[Collection entries]
Interactions and regulation (reference wiring, genes placed by orthology)
Estradiol-17beta binds ESR1/ESR2.
Estradiol-17beta activates GPER1/100967334 [GPER1].
GPER1/100967334 [GPER1] activates GNAS/117974231 [GNAS].
GNAS/117974231 [GNAS] activates SRC and ADCY1 group (ADCY1, ADCY2, ADCY3, ADCY4, ADCY5, ADCY6, ADCY7, ADCY8, ADCY9).
SRC activates MMP2/MMP9.
MMP2/MMP9 activates HBEGF.
HBEGF activates HBEGF.
HBEGF activates EGFR.
EGFR activates SHC1 group (SHC1, SHC2, SHC3, SHC4) and PIK3CD group (PIK3CD, PIK3CB, PIK3CA, PIK3R2, PIK3R3, PIK3R1).
SHC1 group activates GRB2.
GRB2 activates SOS1/SOS2.
SOS1/SOS2 activates HRAS/KRAS/NRAS.
HRAS/KRAS/NRAS activates RAF1.
RAF1 activates MAP2K1/MAP2K2/100988437 [MAP2K2].
MAP2K1/MAP2K2/100988437 [MAP2K2] activates MAPK3/MAPK1.
MAPK3/MAPK1 activates ESR1/ESR2 and CREB1 group (CREB1, ATF2, ATF4, CREB3L3, CREB3L4, CREB3L1, CREB3L2, CREB3, CREB5, ATF6B, 100980724 [ATF4]) by phosphorylation.
ESR1/ESR2 binds FOS/JUN/SP1.
PIK3CD group indirectly activates AKT3/AKT1/AKT2.
ADCY1 group activates 3',5'-Cyclic AMP.
3',5'-Cyclic AMP activates PRKACA/PRKACB/PRKACG.
PRKACA/PRKACB/PRKACG inhibits RAF1.
The complex of NCOA1/NCOA2/NCOA3 + ESR1/ESR2 induces expression of BCL2, EBAG9, KRT18 group (KRT18, KRT31, KRT32, KRT38, KRT37, KRT35, KRT34, KRT36, KRT16, KRT13, KRT19, KRT15, KRT9, KRT23, KRT40, KRT39, KRT12, KRT20, KRT27, KRT28, KRT10, KRT26, KRT25, 100968184 [KRT1], 100971092 [KRT1], 100971439 [KRT1], 100973858 [KRT1], 100975309 [KRT1], 100976433 [KRT1], 100978791 [KRT1], 100979131 [KRT1], 106633981 [KRT1], 117975572 [KRT1], 117976442 [KRT1], 117976694 [KRT1], 117977662 [KRT1], 117978514 [KRT1]), CTSD, TFF1, PGR and GREB1.
The complex of NCOA1/NCOA2/NCOA3 + ESR1/ESR2 induces expression of TFF1, PGR, TGFA and RARA.
POMC activates OPRM1.
OPRM1 activates GNAI3 group (GNAI3, GNAI2, GNAI1, GNAO1).
GNAI3 group activates KCNJ3 group (KCNJ3, KCNJ6, KCNJ9, KCNJ5).
4-Aminobutanoate activates GABBR1/GABBR2.
GABBR1/GABBR2 activates GNAI3 group.
GRM1 activates GNAQ.
GNAQ activates PLCB2 group (PLCB2, PLCB1, PLCB4, PLCB3).
PLCB2 group activates Diacylglycerol and D-myo-Inositol 1,4,5-trisphosphate.
D-myo-Inositol 1,4,5-trisphosphate activates ITPR1/ITPR2/ITPR3.
Diacylglycerol activates PRKCD.
PRKCD activates ADCY1 group.
PRKACA/PRKACB/PRKACG inhibits KCNJ3 group.
PRKACA/PRKACB/PRKACG activates CREB1 group by phosphorylation.
Calcium cation activates CALM1 group (CALM1, CALM3, CALML6, CALM2, CALML5, CALML3, CALML4, 100976055 [CALM]).
CALM1 group activates NOS3.
NOS3 activates Nitric oxide.
Nitric oxide activates CREB1 group.
Estradiol-17beta activates ESR1/ESR2.
ESR1/ESR2 activates SRC.
SRC activates PIK3CD group and HRAS/KRAS/NRAS.
AKT3/AKT1/AKT2 activates NOS3.
Complex: Predicted complex F9-HOXD13
Organism: Homo sapiens
Complex Portal accession: CPX-21720

Components:
- F9 (Coagulation factor IX, UniProt P00740)
- HOXD13 (Homeobox protein Hox-D13, UniProt P35453)

hu.MAP: huMAP3_00663.1
Evidence: machine learning method evidence used in automatic assertion (ECO:0008004)
- ATP [cytosol] + H2O [cytosol] + Phosphatidylglycerol (ditetradec-7-enoyl, n-C14:1) [cytosol] → ADP [cytosol] + H+ [cytosol] + Phosphate [cytosol] + Phosphatidylglycerol (ditetradec-7-enoyl, n-C14:1) [periplasm]. Phosphatidylglycerol transport via ABC system (n-C14:1, periplasm), encoded by WP_090869498.1 or WP_090872157.1.
- ATP [cytosol] + H2O [cytosol] + Phosphatidylglycerol (dihexadecanoyl, n-C16:0) [cytosol] → ADP [cytosol] + H+ [cytosol] + Phosphate [cytosol] + Phosphatidylglycerol (dihexadecanoyl, n-C16:0) [periplasm]. Phosphatidylglycerol transport via ABC system (n-C16:0, periplasm), encoded by WP_090869498.1 or WP_090872157.1.
- ATP [cytosol] + H2O [cytosol] + Phosphatidylglycerol (dihexadec-9-enoyl, n-C16:1) [cytosol] → ADP [cytosol] + H+ [cytosol] + Phosphate [cytosol] + Phosphatidylglycerol (dihexadec-9-enoyl, n-C16:1) [periplasm]. Phosphatidylglycerol transport via ABC system (n-C16:1, periplasm), encoded by WP_090869498.1 or WP_090872157.1.
- ATP [cytosol] + H2O [cytosol] + Phosphatidylglycerol (dioctadecanoyl, n-C18:0) [cytosol] → ADP [cytosol] + H+ [cytosol] + Phosphate [cytosol] + Phosphatidylglycerol (dioctadecanoyl, n-C18:0) [periplasm]. Phosphatidylglycerol transport via ABC system (n-C18:0, periplasm), encoded by WP_090869498.1 or WP_090872157.1.
- ATP [cytosol] + H2O [cytosol] + Phosphatidylglycerol (dioctadec-11-enoyl, n-C18:1) [cytosol] → ADP [cytosol] + H+ [cytosol] + Phosphate [cytosol] + Phosphatidylglycerol (dioctadec-11-enoyl, n-C18:1) [periplasm]. Phosphatidylglycerol transport via ABC system (n-C18:1, periplasm), encoded by WP_090869498.1 or WP_090872157.1.
- ATP [cytosol] + H2O [cytosol] + Phosphatidylglycerophosphate (ditetradecanoyl, n-C14:0) [cytosol] → ADP [cytosol] + H+ [cytosol] + Phosphate [cytosol] + Phosphatidylglycerophosphate (ditetradecanoyl, n-C14:0) [periplasm]. Phosphatidylglycerophosphate transport via ABC system (n-C14:0, periplasm), encoded by WP_090869498.1 or WP_090872157.1.
- ATP [cytosol] + H2O [cytosol] + Phosphatidylglycerophosphate (ditetradec-7-enoyl, n-C14:1) [cytosol] → ADP [cytosol] + H+ [cytosol] + Phosphate [cytosol] + Phosphatidylglycerophosphate (ditetradec-7-enoyl, n-C14:1) [periplasm]. Phosphatidylglycerophosphate transport via ABC system (n-C14:1, periplasm), encoded by WP_090869498.1 or WP_090872157.1.
- ATP [cytosol] + H2O [cytosol] + Phosphatidylglycerophosphate (dihexadecanoyl, n-C16:0) [cytosol] → ADP [cytosol] + H+ [cytosol] + Phosphate [cytosol] + Phosphatidylglycerophosphate (dihexadecanoyl, n-C16:0) [periplasm]. Phosphatidylglycerophosphate transport via ABC system (n-C16:0, periplasm), encoded by WP_090869256.1 or WP_090869498.1 or WP_090872157.1.
- ATP [cytosol] + H2O [cytosol] + Phosphatidylglycerophosphate (dihexadec-9-enoyl, n-C16:1) [cytosol] → ADP [cytosol] + H+ [cytosol] + Phosphate [cytosol] + Phosphatidylglycerophosphate (dihexadec-9-enoyl, n-C16:1) [periplasm]. Phosphatidylglycerophosphate transport via ABC system (n-C16:1, periplasm), encoded by WP_090869256.1 or WP_090869498.1 or WP_090872157.1.
Heparan sulfate biosynthesis in Bombyx mandarina

Class: Glycan metabolism. Proteins placed by automatic annotation (unreviewed entries).

Member: protein xylosyltransferase (EC 2.4.2.26). Genes: LOC114242724 (A0A6J2JJP4)
  L-seryl-[protein] + UDP-alpha-D-xylose = 3-O-(beta-D-xylosyl)-L-seryl-[protein] + UDP + H(+) [RHEA:50192]
Other members. Genes: LOC114243155 (A0A6J2JM17)
Organism: Zea mays
Source: MapMan bin assignment (MapMan store resource 537)

Component (3):
LOC100194103, LOC100304438, LOC103639026

Component (1):
- LOC100382233 (putative domain of unknown function (DUF827) family)

MapMan bin: Cytoskeleton organisation > plastid movement > WEB1-PMI2 actin filament reorganisation complex
Identifier: 20.5.7
Parent terms: is a Cytoskeleton organisation > plastid movement
Child terms with annotated genes: Cytoskeleton organisation > plastid movement > WEB1-PMI2 actin filament reorganisation complex > component WEB1 (3); Cytoskeleton organisation > plastid movement > WEB1-PMI2 actin filament reorganisation complex > component PMI2 (1)
Vancomycin resistance - Mycobacterium shottsii
KEGG pathway msho01502
Organism: Mycobacterium shottsii (Prokaryotes > Bacteria > Actinomycetota > Mycobacterium)
Class: Human Diseases > Drug resistance: antimicrobial

Genes
* lpqR (MSHO_58170): D-alanyl-D-alanine dipeptidase [K08641; EC 3.4.13.22]
* ddl (MSHO_55110): D-alanine--D-alanine ligase [K01921; EC 6.3.2.4]
* alr (MSHO_29470): alanine racemase [K01775; EC 5.1.1.1]
* murF (MSHO_45980): UDP-N-acetylmuramoyl-tripeptide--D-alanyl-D-alanine ligase [K01929; EC 6.3.2.10]
* mraY (MSHO_45970): phospho-N-acetylmuramoyl-pentapeptide-transferase [K01000; EC 2.7.8.13]
* murG (MSHO_45940): UDP-N-acetylglucosamine--N-acetylmuramyl-(pentapeptide) pyrophosphoryl-undecaprenol N-acetylglucosamine transferase [K02563; EC 2.4.1.227]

* **Assignment**: Each line above that includes "binds" counts once; state the total and nothing more.

* **Written answer**: 2